··· DATA SECTION ···

Kont, R.; Kari, J.; Borch, K.; Westh, P.; Vaeljamaee, P. Inter-domain synergism is required for efficient feeding of cellulose chain into active site of cellobiohydrolase Cel7A (2016), J. Biol. Chem., 291, 26013-26023 .
Organisms: Trichoderma reesei, Trichoderma reesei QM 9414
Natural substrates and products: cellulose + H2O -> cellobiose + ? [Trichoderma reesei, Trichoderma reesei QM 9414]
Substrates and products: amorphous cellulose + H2O -> ? [Trichoderma reesei, Trichoderma reesei QM 9414]; avicel + H2O -> ? [Trichoderma reesei, Trichoderma reesei QM 9414]; bacterial cellulose + H2O -> ? [Trichoderma reesei, Trichoderma reesei QM 9414]
Variants: W38A (the mutant shows an increased Km value for Avicel compared to the wild type enzyme) [Trichoderma reesei]
Cloning: expressed in Aspergillus oryzae [Trichoderma reesei]

Goedegebuur, F.; Dankmeyer, L.; Gualfetti, P.; Karkehabadi, S.; Hansson, H.; Jana, S.; Huynh, V.; Kelemen, B.R.; Kruithof, P.; Larenas, E.A.; Teunissen, P.J.M.; Stahlberg, J.; Payne, C.M.; Mitchinson, C.; Sandgren, M. Improving the thermal stability of cellobiohydrolase Cel7A from Hypocrea jecorina by directed evolution (2017), J. Biol. Chem., 292, 17418-17430 .
Organisms: Trichoderma reesei
Natural substrates and products: cellulose + H2O -> cellobiose + ?
Substrates and products: 4-methylumbelliferyl beta-lactoside + H2O -> 4-methylumbelliferol + beta-lactose
Variants: G22D/N49S/A68T/P227L/S278P/T296P (the mutant shows an increase in melting temperature and a greater half-life compared with the wild type enzyme); S8P/G22D/T41I/N49S/A68T/S113N/P227L /D249K/S278P/T296P/N301R (the mutant shows an increase in melting temperature and a greater half-life compared with the wild type enzyme); S8P/T41I/N49S/A68T/N89D/S92T/S113N /S196T/P227L/D249K/T255P/S278P/E295K /T296P/T332Y/V403D/S411F/T462I (the mutant, which is active up to 75°C, shows a 10.4°C increase in melting temperature and a 44fold greater half-life compared with the wild type enzyme)
Temperature optimum: 53 °C
Temperature range: 50-65 °C (the activity is highest at 53°C and slightly lower at 65°C, whereas the enzyme is practically inactive at 75°C)
Thermal stability: 62-69 °C (the melting temperature is 62.5°C. The wild type enzyme shows half-lives of 19.9, 9.3 and 8.6 min at 62°C, 66°C, and 69°C, respectively)
Crystal structure: sitting drop vapor diffusion method, using 25.5% (w/v) PEG 4000, 0.17 M ammonium sulfate, and 15% (v/v) glycerol
Cloning: expressed in Aspergillus niger variant awamori AP4
Purification: ammonium sulfate precipitation and phenyl Sepharose resin column chromatography

Silveira, R.L.; Skaf, M.S. Concerted motions and large-scale structural fluctuations of Trichoderma reesei Cel7A cellobiohydrolase (2018), Phys. Chem. Chem. Phys., 20, 7498-7507 .
Organisms: Trichoderma reesei
Natural substrates and products: cellulose + H2O -> cellobiose + ?
Post-translational modification: glycoprotein

Badino, S.F.; Bathke, J.K.; S?rensen, T.H.; Windahl, M.S.; Jensen, K.; Peters, G.H.J.; Borch, K.; Westh, P. The influence of different linker modifications on the catalytic activity and cellulose affinity of cellobiohydrolase Cel7A from Hypocrea jecorina (2017), Protein Eng. Des. Sel., 30, 495-501 .
Organisms: Trichoderma reesei
Natural substrates and products: cellulose + H2O -> cellobiose + ?
Substrates and products: avicel + H2O -> cellobiose
Post-translational modification: glycoprotein
Subunits: x * 83000, SDS-PAGE
Purification: phenyl Sepharose column chromatography, Source 15Q column chromatography, and Sephadex G-25 gel filtration

Enzyme: EC 3.2.1.176: cellulose 1,4-beta-cellobiosidase (reducing end).
Lan Thanh Bien 2014, Protein: celS (A3DH67) [Acetivibrio thermocellus, Acetivibrio thermocellus DSM 1237]
Lan Thanh Bien 2014, Names used: celS [Acetivibrio thermocellus]
Brady 2015, Protein: cel7a (G0RVK1) [Trichoderma reesei, Trichoderma reesei QM6a]
Hong 2014, Protein: cbh1 (P62694) [Trichoderma reesei]
Hong 2014, Names used: CBH1 [Aspergillus aculeatus, Trichoderma reesei]
Wei 2014, Protein: cbh1 (Q8TFL9) [Rasamsonia emersonii]; cbh1 (P62694) (i.e. Hypocrea jecorina) [Trichoderma reesei]
Wei 2014, Names used: cellobiohydrolase I [Trichoderma reesei, Rasamsonia emersonii]
Parkkinen 2007b, Protein: cel7B (Q8J0K6)
Parkkinen 2007b, Names used: Cel7B
Howard 2004, Protein: CBH1 (P13860)
Howard 2004, Names used: CBH1; CbhI.1
Voutilainen 2009b, Protein: cel7B (Q8J0K6)
Voutilainen 2009b, Names used: Cel7B
Henriksson 1997, Names used: CBH1; cellobiohydrolase 1
Li 2009, Protein: A3F8V2
Li 2009, Names used: Cbh3
Parkkinen 2008b, Protein: cel7B (Q8J0K6)
Parkkinen 2008b, Names used: Cel7B
Xin 2017, Names used: Cel7A; cellobiohydrolase
Hobdey 2016b, Protein: DDB_G0268446 (Q55FE6) [Dictyostelium discoideum, Dictyostelium purpureum]
Hobdey 2016b, Names used: Cel7A [Dictyostelium discoideum, Dictyostelium purpureum]; cellobiohydrolase [Dictyostelium discoideum, Dictyostelium purpureum]; GH7 CBH [Dictyostelium discoideum, Dictyostelium purpureum]
Badino 2017a, Protein: cbh2 (P07987)
Badino 2017a, Names used: CBH; Cel6A; cellobiohydrolase
Dotsenko 2016b, Names used: Cel7A; cellobiohydrolase I
Ranaei Siadat 2016, Names used: CBH I; Cel7A; cellobiohydrolase I; exoglucanase
Kadowaki 2018, Protein: G2Q665 [Thermothelomyces thermophilus, Thermothelomyces thermophilus DSM 1799]
Kadowaki 2018, Names used: CBH [Thermothelomyces thermophilus]; Cel7A [Thermothelomyces thermophilus]; cellobiohydrolase [Thermothelomyces thermophilus]
Tang 2016, Names used: CBHI [Neurospora crassa]; cellobiohydrolase I [Neurospora crassa]
Kont 2016, Names used: Cel7A [Trichoderma reesei]; cellobiohydrolase [Trichoderma reesei]
Goedegebuur 2017, Protein: cbh1 (P62694)
Goedegebuur 2017, Names used: Cel7A; cellobiohydrolase; cellobiohydrolase I
Silveira 2018, Names used: Cel7A; cellobiohydrolase
Badino 2017b, Names used: Cel7A; cellobiohydrolase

···

▶ EXERCISE REQUIREMENTS:
Give the lines again, exactly as they stand, from the beginning of the data through the line with "Cloning: expressed in Aspergillus oryzae".

▶ SOLUTION FOR THIS PROBLEM:
Kont, R.; Kari, J.; Borch, K.; Westh, P.; Vaeljamaee, P. Inter-domain synergism is required for efficient feeding of cellulose chain into active site of cellobiohydrolase Cel7A (2016), J. Biol. Chem., 291, 26013-26023 .
Organisms: Trichoderma reesei, Trichoderma reesei QM 9414
Natural substrates and products: cellulose + H2O -> cellobiose + ? [Trichoderma reesei, Trichoderma reesei QM 9414]
Substrates and products: amorphous cellulose + H2O -> ? [Trichoderma reesei, Trichoderma reesei QM 9414]; avicel + H2O -> ? [Trichoderma reesei, Trichoderma reesei QM 9414]; bacterial cellulose + H2O -> ? [Trichoderma reesei, Trichoderma reesei QM 9414]
Variants: W38A (the mutant shows an increased Km value for Avicel compared to the wild type enzyme) [Trichoderma reesei]
Cloning: expressed in Aspergillus oryzae [Trichoderma reesei]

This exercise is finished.